Washington, by his marriage, had added above one hundred thousand dollars to his already considerable fortune, and was enabled to live in ample and dignified style. His intimacy with the Fairfaxes, and his intercourse with British officers of rank, had perhaps had their influence on his mode of living. He had his chariot and four, with black postilions in livery, for the use of Mrs. Washington and her lady visitors. As for himself, he always appeared on horseback. His stable was well filled and admirably regulated. His stud was thoroughbred and in excellent order.
A large Virginia estate, in those days, was a little empire.
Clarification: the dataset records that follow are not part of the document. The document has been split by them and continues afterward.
73. L valine reversible transport via proton symport (VALt2r)
   H+ [extracellular space] + L-Valine [extracellular space] <-> H+ [cytosol] + L-Valine [cytosol]
   Genes: WP_041853418.1

74. Xanthine transport in via proton symport (XANt2)
   H+ [extracellular space] + Xanthine [extracellular space] -> H+ [cytosol] + Xanthine [cytosol]
   Genes: WP_012126791.1

75. Zinc transport out via antiport (ZN2t4)
   Zinc [cytosol] + H+ [extracellular space] + Potassium [extracellular space] -> H+ [cytosol] + Potassium [cytosol] + Zinc [extracellular space]
   Genes: WP_012129856.1

76. Formate transport in via proton symport (FORt2)
   Formate [extracellular space] + H+ [extracellular space] -> Formate [cytosol] + H+ [cytosol]
   Genes: WP_012127639.1

77. Formate transport via diffusion (FORti)
   Formate [cytosol] -> Formate [extracellular space]
   Genes: WP_012127639.1
One subsystem of Path2Models BMID000000141890, a genome-scale metabolic model of Bacillus pseudofirmus (strain OF4): 2 reactions and 2 genes.
The model assigns no subsystems; reactions are grouped by the KEGG pathway of their KEGG reaction. Arrows are two-way because the pipeline did not curate directions.

reaction | equation | compartment | EC | gene rule | PMID
Phosphonoacetate phosphonohydrolase | H2O + hydrogen phosphonatoacetate(2-) ⇌ H(+) + acetate + phosphate | intracellular | 3.11.1.2 | BpOF4_13510 | -
acetyl-CoA:demethylphosphinothricin N-acetyltransferase | H(+) + CoA + N-acetyl demethylphosphinothricin ⇌ acetyl-CoA(4-) + demethyl-phosphinothricin | intracellular | 2.3.1.- | BpOF4_18205 | -

Subsystem: Phosphonate and phosphinate metabolism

The mansion-house was the seat of government, with its numerous dependencies, such as kitchens, smoke-house, workshops and stables. In this mansion the planter ruled supreme; his steward or overseer was his prime minister and executive officer; he had his legion of house negroes for domestic service, and his host of field negroes for the culture of tobacco, Indian corn, and other crops, and for other out-of-door labor. Their quarter formed a kind of hamlet apart, composed of various huts, with little gardens and poultry yards, all well stocked, and swarms of little negroes gambolling in the sunshine. Then there were large wooden edifices for curing tobacco, the staple and most profitable production, and mills for grinding wheat and Indian corn, of which large fields were cultivated for the supply of the family and the maintenance of the negroes.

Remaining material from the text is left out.